• **TASK PROMPT**: Using the data beneath this instruction, retype only the lines from the one that contains "Class: Metabolism > Carbohydrate metabolism" down to the one that contains "- But-2-enoyl-[acyl-carrier protein]", both included, exactly as they appear.

• **Data entries**:
--- START ---
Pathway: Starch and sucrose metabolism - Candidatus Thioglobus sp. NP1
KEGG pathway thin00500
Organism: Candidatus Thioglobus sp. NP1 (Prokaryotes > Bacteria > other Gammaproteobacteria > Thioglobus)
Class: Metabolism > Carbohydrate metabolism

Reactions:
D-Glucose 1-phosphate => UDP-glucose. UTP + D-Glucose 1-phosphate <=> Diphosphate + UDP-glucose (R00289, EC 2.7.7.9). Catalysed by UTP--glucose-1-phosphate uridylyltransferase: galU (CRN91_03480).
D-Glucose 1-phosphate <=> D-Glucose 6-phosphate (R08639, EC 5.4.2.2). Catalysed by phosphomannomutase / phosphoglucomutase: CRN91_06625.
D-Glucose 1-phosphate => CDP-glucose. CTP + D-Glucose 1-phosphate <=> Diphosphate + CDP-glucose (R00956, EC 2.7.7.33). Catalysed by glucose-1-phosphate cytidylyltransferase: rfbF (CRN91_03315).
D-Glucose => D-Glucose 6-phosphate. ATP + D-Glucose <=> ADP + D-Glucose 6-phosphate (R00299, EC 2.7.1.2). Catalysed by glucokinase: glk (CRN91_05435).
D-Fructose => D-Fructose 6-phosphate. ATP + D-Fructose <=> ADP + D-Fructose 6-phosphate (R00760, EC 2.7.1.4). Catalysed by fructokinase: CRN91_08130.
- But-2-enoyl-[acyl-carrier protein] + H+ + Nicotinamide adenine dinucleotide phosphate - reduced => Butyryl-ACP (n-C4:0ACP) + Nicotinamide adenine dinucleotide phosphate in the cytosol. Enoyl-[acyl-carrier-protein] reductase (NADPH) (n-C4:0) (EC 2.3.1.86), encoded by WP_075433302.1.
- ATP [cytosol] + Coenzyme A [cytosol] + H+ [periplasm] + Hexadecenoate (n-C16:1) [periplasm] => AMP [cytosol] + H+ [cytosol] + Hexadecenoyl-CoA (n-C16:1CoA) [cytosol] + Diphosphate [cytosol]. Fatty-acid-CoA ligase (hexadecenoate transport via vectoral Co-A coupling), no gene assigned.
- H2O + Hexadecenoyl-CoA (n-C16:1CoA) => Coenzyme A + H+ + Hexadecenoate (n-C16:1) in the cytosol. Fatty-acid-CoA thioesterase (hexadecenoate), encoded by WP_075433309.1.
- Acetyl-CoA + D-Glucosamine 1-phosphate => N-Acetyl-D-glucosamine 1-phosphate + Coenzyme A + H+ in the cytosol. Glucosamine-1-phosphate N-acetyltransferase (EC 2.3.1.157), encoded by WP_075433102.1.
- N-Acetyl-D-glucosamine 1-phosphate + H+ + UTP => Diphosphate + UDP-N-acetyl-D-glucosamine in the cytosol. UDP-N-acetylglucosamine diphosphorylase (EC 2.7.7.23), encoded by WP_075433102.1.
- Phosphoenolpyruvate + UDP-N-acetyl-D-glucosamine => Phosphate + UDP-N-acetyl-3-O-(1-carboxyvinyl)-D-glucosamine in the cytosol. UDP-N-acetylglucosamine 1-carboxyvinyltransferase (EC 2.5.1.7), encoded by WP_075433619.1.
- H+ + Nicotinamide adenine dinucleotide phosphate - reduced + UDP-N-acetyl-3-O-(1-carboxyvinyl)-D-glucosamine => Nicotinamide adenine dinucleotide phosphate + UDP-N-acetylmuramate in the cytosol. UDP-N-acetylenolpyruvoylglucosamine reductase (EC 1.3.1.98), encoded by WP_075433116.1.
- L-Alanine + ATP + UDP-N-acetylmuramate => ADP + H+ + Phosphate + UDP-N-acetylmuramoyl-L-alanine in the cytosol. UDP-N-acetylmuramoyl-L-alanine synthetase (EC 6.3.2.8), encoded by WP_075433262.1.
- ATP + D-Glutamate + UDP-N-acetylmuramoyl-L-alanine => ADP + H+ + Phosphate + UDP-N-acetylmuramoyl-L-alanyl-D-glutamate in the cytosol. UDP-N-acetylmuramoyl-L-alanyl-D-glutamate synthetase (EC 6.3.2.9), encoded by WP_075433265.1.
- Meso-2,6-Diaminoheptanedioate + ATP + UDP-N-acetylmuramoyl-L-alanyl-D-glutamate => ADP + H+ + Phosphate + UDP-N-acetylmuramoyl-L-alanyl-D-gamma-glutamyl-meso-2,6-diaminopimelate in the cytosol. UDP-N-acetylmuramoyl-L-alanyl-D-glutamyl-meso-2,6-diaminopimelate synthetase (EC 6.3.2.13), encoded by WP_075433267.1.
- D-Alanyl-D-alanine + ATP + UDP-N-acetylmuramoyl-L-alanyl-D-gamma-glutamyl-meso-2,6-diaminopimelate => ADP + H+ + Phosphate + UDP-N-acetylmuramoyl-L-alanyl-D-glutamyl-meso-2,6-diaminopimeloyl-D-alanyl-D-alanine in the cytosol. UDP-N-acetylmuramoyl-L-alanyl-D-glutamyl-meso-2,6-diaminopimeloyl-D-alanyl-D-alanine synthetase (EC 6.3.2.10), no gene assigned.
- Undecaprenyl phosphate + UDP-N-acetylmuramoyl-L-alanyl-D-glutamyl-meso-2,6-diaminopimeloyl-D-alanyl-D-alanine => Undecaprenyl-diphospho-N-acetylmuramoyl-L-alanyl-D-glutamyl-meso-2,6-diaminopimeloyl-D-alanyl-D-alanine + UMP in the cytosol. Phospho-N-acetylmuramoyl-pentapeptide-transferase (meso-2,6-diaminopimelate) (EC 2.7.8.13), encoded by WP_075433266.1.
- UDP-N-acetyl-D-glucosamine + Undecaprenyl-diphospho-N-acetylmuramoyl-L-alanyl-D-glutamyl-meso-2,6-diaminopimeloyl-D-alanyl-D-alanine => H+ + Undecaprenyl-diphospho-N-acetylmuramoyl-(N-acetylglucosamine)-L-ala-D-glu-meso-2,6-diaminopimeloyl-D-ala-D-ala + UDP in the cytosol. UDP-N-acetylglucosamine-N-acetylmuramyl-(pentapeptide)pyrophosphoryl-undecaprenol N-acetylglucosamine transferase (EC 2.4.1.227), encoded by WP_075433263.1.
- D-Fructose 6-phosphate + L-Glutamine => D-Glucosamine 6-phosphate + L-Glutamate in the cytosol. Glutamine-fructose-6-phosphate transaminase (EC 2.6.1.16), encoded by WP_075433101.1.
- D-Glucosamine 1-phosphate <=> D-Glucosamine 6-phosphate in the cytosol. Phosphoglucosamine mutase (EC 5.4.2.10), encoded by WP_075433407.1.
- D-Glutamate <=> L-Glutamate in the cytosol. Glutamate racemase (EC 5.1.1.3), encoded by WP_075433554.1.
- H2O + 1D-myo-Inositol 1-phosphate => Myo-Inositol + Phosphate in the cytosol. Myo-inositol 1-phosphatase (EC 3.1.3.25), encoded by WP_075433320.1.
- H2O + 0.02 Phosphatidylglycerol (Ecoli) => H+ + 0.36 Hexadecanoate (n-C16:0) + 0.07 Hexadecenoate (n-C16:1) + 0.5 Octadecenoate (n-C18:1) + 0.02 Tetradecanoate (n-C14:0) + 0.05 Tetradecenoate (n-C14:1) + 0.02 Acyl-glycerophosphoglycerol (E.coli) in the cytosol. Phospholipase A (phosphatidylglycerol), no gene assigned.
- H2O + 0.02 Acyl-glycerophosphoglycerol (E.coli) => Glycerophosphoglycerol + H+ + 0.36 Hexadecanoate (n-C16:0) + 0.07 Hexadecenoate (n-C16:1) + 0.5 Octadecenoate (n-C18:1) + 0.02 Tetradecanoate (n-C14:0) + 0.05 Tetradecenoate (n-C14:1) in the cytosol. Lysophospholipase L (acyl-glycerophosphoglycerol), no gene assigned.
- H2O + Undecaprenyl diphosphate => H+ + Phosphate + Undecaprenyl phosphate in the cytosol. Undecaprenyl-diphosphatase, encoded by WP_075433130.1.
--- END ---
--- START ---
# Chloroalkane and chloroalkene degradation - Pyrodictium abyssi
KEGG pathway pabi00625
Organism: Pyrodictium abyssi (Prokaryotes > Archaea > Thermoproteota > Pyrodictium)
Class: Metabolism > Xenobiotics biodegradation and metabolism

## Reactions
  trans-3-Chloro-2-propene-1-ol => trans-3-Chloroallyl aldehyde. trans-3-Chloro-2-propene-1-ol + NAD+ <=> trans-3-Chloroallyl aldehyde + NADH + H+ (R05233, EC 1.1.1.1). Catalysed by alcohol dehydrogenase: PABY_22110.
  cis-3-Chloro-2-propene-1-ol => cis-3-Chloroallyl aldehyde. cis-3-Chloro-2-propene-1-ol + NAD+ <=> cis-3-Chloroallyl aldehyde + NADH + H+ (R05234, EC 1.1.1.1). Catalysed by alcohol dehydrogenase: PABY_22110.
--- END ---
• **RESULT**:
Class: Metabolism > Carbohydrate metabolism

Reactions:
D-Glucose 1-phosphate => UDP-glucose. UTP + D-Glucose 1-phosphate <=> Diphosphate + UDP-glucose (R00289, EC 2.7.7.9). Catalysed by UTP--glucose-1-phosphate uridylyltransferase: galU (CRN91_03480).
D-Glucose 1-phosphate <=> D-Glucose 6-phosphate (R08639, EC 5.4.2.2). Catalysed by phosphomannomutase / phosphoglucomutase: CRN91_06625.
D-Glucose 1-phosphate => CDP-glucose. CTP + D-Glucose 1-phosphate <=> Diphosphate + CDP-glucose (R00956, EC 2.7.7.33). Catalysed by glucose-1-phosphate cytidylyltransferase: rfbF (CRN91_03315).
D-Glucose => D-Glucose 6-phosphate. ATP + D-Glucose <=> ADP + D-Glucose 6-phosphate (R00299, EC 2.7.1.2). Catalysed by glucokinase: glk (CRN91_05435).
D-Fructose => D-Fructose 6-phosphate. ATP + D-Fructose <=> ADP + D-Fructose 6-phosphate (R00760, EC 2.7.1.4). Catalysed by fructokinase: CRN91_08130.
- But-2-enoyl-[acyl-carrier protein] + H+ + Nicotinamide adenine dinucleotide phosphate - reduced => Butyryl-ACP (n-C4:0ACP) + Nicotinamide adenine dinucleotide phosphate in the cytosol. Enoyl-[acyl-carrier-protein] reductase (NADPH) (n-C4:0) (EC 2.3.1.86), encoded by WP_075433302.1.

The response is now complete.